60. Salmochelin S4 Fe III transport via ton system extracellular (SALCHS4FEtonex)
   H+ [periplasm] + Salmochelin-S4-Fe-III [extracellular space] -> H+ [cytosol] + Salmochelin-S4-Fe-III [periplasm]
   Genes: (NLLLEJLF_00452 and NLLLEJLF_03466 and NLLLEJLF_03467) or (NLLLEJLF_00452 and NLLLEJLF_01560 and NLLLEJLF_03466 and NLLLEJLF_03467) or (NLLLEJLF_00452 and NLLLEJLF_02977 and NLLLEJLF_03466 and NLLLEJLF_03467)

61. Siroheme ton dependend transport system  extracellular to periplasm (SHEMEtonex)
   H+ [periplasm] + Siroheme [extracellular space] -> H+ [cytosol] + Siroheme [periplasm]
   Genes: NLLLEJLF_00893 and NLLLEJLF_00894 and NLLLEJLF_04438

62. Trinitrotoluene transport via diffusion  extracellular to periplasm  irreversible (TNTtex)
   2 4 6 Trinitrotoluene [extracellular space] -> 2 4 6 Trinitrotoluene [periplasm]

63. Toluene  outer membrane porin transport (TOLtex)
   Toluene [extracellular space] <-> Toluene [periplasm]
   Genes: NLLLEJLF_02662 or NLLLEJLF_04278

64. Tetradecanoate transport via facilitated irreversible diffusion (extracellular to periplasm) (TTDCAtexi)
   Tetradecanoate (n-C14:0) [extracellular space] -> Tetradecanoate (n-C14:0) [periplasm]
   Genes: NLLLEJLF_03156

65. Tetradecenoate transport via facilitated irreversible diffusion (extracellular to periplasm) (TTDCEAtexi)
   Tetradecenoate (n-C14:1) [extracellular space] -> Tetradecenoate (n-C14:1) [periplasm]
   Genes: NLLLEJLF_03156

66. Tetracycline transport via TolC system (TTRCYCtpp)
   H+ [periplasm] + Tetracycline [periplasm] -> H+ [cytosol] + Tetracycline [extracellular space]
   Genes: (NLLLEJLF_01681 and NLLLEJLF_01682 and NLLLEJLF_03445) or (NLLLEJLF_01681 and NLLLEJLF_03445 and NLLLEJLF_03860) or (NLLLEJLF_02887 and NLLLEJLF_02889 and NLLLEJLF_02954) or (NLLLEJLF_03271 and NLLLEJLF_03272 and NLLLEJLF_03273)

67. Uridine transport via diffusion (extracellular to periplasm) (URItex)
   Uridine [extracellular space] <-> Uridine [periplasm]
   Genes: NLLLEJLF_01199 or NLLLEJLF_01744

68. Vanillin transport via diffusion  extracellular to periplasm (VANLNtex)
   Vanillin [extracellular space] <-> Vanillin [periplasm]

69. Vanillate transport via diffusion  extracellular to periplasm (VANLTtex)
   Vanillate [extracellular space] <-> Vanillate [periplasm]

70. Novobiocin transport via diffusion (extracellular to periplasm) (NOVBCNtex)
   Novobiocin [extracellular space] <-> Novobiocin [periplasm]
   Genes: spontaneous

71. Novobiocin transport via TolC system (NOVBCNtpp)
   H+ [periplasm] + Novobiocin [periplasm] -> H+ [cytosol] + Novobiocin [extracellular space]
   Genes: (NLLLEJLF_01681 and NLLLEJLF_01682 and NLLLEJLF_03445) or (NLLLEJLF_01681 and NLLLEJLF_03445 and NLLLEJLF_03860)
* 2,3-Bisphospho-D-glycerate <=> 2-Phospho-D-glycerate. 2,3-Bisphospho-D-glycerate + H2O <=> 2-Phospho-D-glycerate + Orthophosphate (R09532, EC 3.1.3.80). Catalysed by multiple inositol-polyphosphate phosphatase / 2,3-bisphosphoglycerate 3-phosphatase: 102580208, 102582317.
* D-Fructose 6-phosphate <=> D-Fructose 1,6-bisphosphate. Diphosphate + D-Fructose 6-phosphate <=> Orthophosphate + D-Fructose 1,6-bisphosphate (R00764, EC 2.7.1.90). Catalysed by diphosphate-dependent phosphofructokinase: PFP-ALPHA (102577617), PFP-BETA (102577862), 102601673, 102604450.
* D-Ribulose 5-phosphate <=> D-Ribulose. ATP + D-Ribulose <=> ADP + D-Ribulose 5-phosphate (R01526, EC 2.7.1.47). Catalysed by D-ribulokinase: 102578760; D-ribulokinase: 102595504.
* GTP <=> GMP. GTP + H2O <=> GMP + Diphosphate (R00426, EC 3.6.1.9). Catalysed by ectonucleotide pyrophosphatase/phosphodiesterase family member 1/3: 102593339.
* GMP <=> GDP. GDP + H2O <=> GMP + Orthophosphate (R00328, EC 3.6.1.5). Catalysed by apyrase: 102582098; apyrase: RROP1, APY2, 102579107, 102590497, 102590620, 102601329, 102605146.
* GDP <=> GTP. GTP + H2O <=> GDP + Orthophosphate (R00335, EC 3.6.1.5). Catalysed by apyrase: 102582098; apyrase: RROP1, APY2, 102579107, 102590497, 102590620, 102601329, 102605146.
* GTP <=> Guanosine 3'-diphosphate 5'-triphosphate. ATP + GTP <=> AMP + Guanosine 3'-diphosphate 5'-triphosphate (R00429, EC 2.7.6.5). Catalysed by GTP pyrophosphokinase: 102594006, 102595956, 102606017.
* GDP <=> GTP. GTP + Pyruvate <=> GDP + Phosphoenolpyruvate (R00430, EC 2.7.1.40). Catalysed by pyruvate kinase: 102579422, 102581596, 102582462, 102593181, 102596468, 102597674, 102600537, PK, 102601765, 102604947.
* GTP <=> 3',5'-Cyclic GMP. GTP <=> 3',5'-Cyclic GMP + Diphosphate (R00434, EC 4.6.1.2). Catalysed by phytosulfokine receptor 1: 102602831.
* Guanine <=> GMP. GMP + Diphosphate <=> Guanine + 5-Phospho-alpha-D-ribose 1-diphosphate (R01229, EC 2.4.2.8). Catalysed by hypoxanthine phosphoribosyltransferase: 102579358.
* Guanosine <=> Xanthosine. Guanosine + H2O <=> Xanthosine + Ammonia (R02145, EC 3.5.4.15). Catalysed by guanosine deaminase: 102600480.
* Xanthine <=> Xanthosine 5'-phosphate. Xanthosine 5'-phosphate + Diphosphate <=> Xanthine + 5-Phospho-alpha-D-ribose 1-diphosphate (R02142, EC 2.4.2.8). Catalysed by hypoxanthine phosphoribosyltransferase: 102579358.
▬▬▬
=== Work required ===
Within the material above, the line with "61. Siroheme ton" opens the range and the line with "66. Tetracycline transport" closes it; reproduce that range word for word.

=== Response to this task ===
61. Siroheme ton dependend transport system  extracellular to periplasm (SHEMEtonex)
   H+ [periplasm] + Siroheme [extracellular space] -> H+ [cytosol] + Siroheme [periplasm]
   Genes: NLLLEJLF_00893 and NLLLEJLF_00894 and NLLLEJLF_04438

62. Trinitrotoluene transport via diffusion  extracellular to periplasm  irreversible (TNTtex)
   2 4 6 Trinitrotoluene [extracellular space] -> 2 4 6 Trinitrotoluene [periplasm]

63. Toluene  outer membrane porin transport (TOLtex)
   Toluene [extracellular space] <-> Toluene [periplasm]
   Genes: NLLLEJLF_02662 or NLLLEJLF_04278

64. Tetradecanoate transport via facilitated irreversible diffusion (extracellular to periplasm) (TTDCAtexi)
   Tetradecanoate (n-C14:0) [extracellular space] -> Tetradecanoate (n-C14:0) [periplasm]
   Genes: NLLLEJLF_03156

65. Tetradecenoate transport via facilitated irreversible diffusion (extracellular to periplasm) (TTDCEAtexi)
   Tetradecenoate (n-C14:1) [extracellular space] -> Tetradecenoate (n-C14:1) [periplasm]
   Genes: NLLLEJLF_03156

66. Tetracycline transport via TolC system (TTRCYCtpp)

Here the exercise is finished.